» **What you should do**
Each line that holds the word "Phosphate" counts once; give the total for the records below and nothing else.

(Beginning of Provided data)

Organism: Manihot esculenta
Source: MapMan bin assignment (MapMan store resource 540)

Genes assigned to this bin (21):
LOC110601790 LOC110603540 LOC110605283 LOC110610446 LOC110610886 LOC110611236 LOC110613606 LOC110614832 LOC110615140 LOC110615909 LOC110616014 LOC110616201 LOC110616561 LOC110622340 LOC110628311 LOC110628587 LOC110629844 LOC110630147 LOC110630516 LOC110630932 LOC110631361

MapMan bin: RNA biosynthesis > transcriptional regulation > transcription factor (SBP)
Identifier: 15.5.18
Parent terms: is a RNA biosynthesis > transcriptional regulation
EMBL GEMs Hydrogenimonas thermophila EP1 55 1: Threonine and Lysine Metabolism
Organism: Hydrogenimonas thermophila EP1 55 1
12 reactions and 15 genes.
The model file names no subsystems; reactions are grouped by the subsystem or pathway that their identifiers have in BiGG, VMH, KEGG or MetaCyc.

- L-Aspartate + ATP <=> 4-Phospho-L-aspartate + ADP in the cytosol. Aspartate kinase (EC 2.7.2.4), encoded by WP_092911268.1 or WP_092914258.1.
- L-Aspartate 4-semialdehyde + NADP+ + Phosphate <=> 4-Phospho-L-aspartate + H+ + NADPH in the cytosol. Aspartate-semialdehyde dehydrogenase (EC 1.2.1.11), encoded by WP_092910722.1.
- L-Homoserine + NADP+ <=> L-Aspartate 4-semialdehyde + H+ + NADPH in the cytosol. Homoserine dehydrogenase (NADPH) (EC 1.1.1.3), encoded by WP_092912985.1.
- L-Aspartate 4-semialdehyde + Pyruvate => 2,3-Dihydrodipicolinate + H+ + 2 H2O in the cytosol. Dihydrodipicolinate synthase, encoded by WP_092911428.1.
- 2,3-Dihydrodipicolinate + H+ + NADPH => NADP+ + 2,3,4,5-Tetrahydrodipicolinate in the cytosol. Dihydrodipicolinate reductase (NADPH) (EC 1.3.1.26), encoded by WP_092912999.1.
- H2O + Succinyl-CoA + 2,3,4,5-Tetrahydrodipicolinate => CoA + N-Succinyl-2-L-amino-6-oxoheptanedioate in the cytosol. Tetrahydrodipicolinate succinylase (EC 2.3.1.117), encoded by WP_092912288.1.
- 2-Oxoglutarate + N-Succinyl-LL-2,6-diaminoheptanedioate <=> L-Glutamate + N-Succinyl-2-L-amino-6-oxoheptanedioate in the cytosol. Succinyldiaminopimelate transaminase (EC 2.6.1.17), encoded by WP_092913632.1 or WP_092914055.1.
- ATP + L-Homoserine => ADP + H+ + O-Phospho-L-homoserine in the cytosol. Homoserine kinase (EC 2.7.1.39), encoded by WP_092910661.1 or WP_092911393.1.
- H2O + O-Phospho-L-homoserine => Phosphate + L-Threonine in the cytosol. Threonine synthase (EC 4.2.3.1), encoded by WP_092912339.1.
- H2O + N-Succinyl-LL-2,6-diaminoheptanedioate => LL-2,6-Diaminoheptanedioate + Succinate in the cytosol. Succinyl-diaminopimelate desuccinylase (EC 3.5.1.18), encoded by WP_092912565.1.
- LL-2,6-Diaminoheptanedioate <=> Meso-2,6-Diaminoheptanedioate in the cytosol. Diaminopimelate epimerase (EC 5.1.1.7), encoded by WP_092910633.1.
- Meso-2,6-Diaminoheptanedioate + H+ => CO2 + L-Lysine in the cytosol. Diaminopimelate decarboxylase (EC 4.1.1.20), encoded by WP_092912454.1.

Genes: WP_092910722.1, WP_092911268.1, WP_092914258.1, WP_092912454.1, WP_092910633.1, WP_092912999.1, WP_092911428.1, WP_092912985.1, WP_092910661.1, WP_092911393.1, WP_092912565.1, WP_092913632.1, WP_092914055.1, WP_092912288.1, WP_092912339.1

(End of Provided data)

» **Exercise answer**
2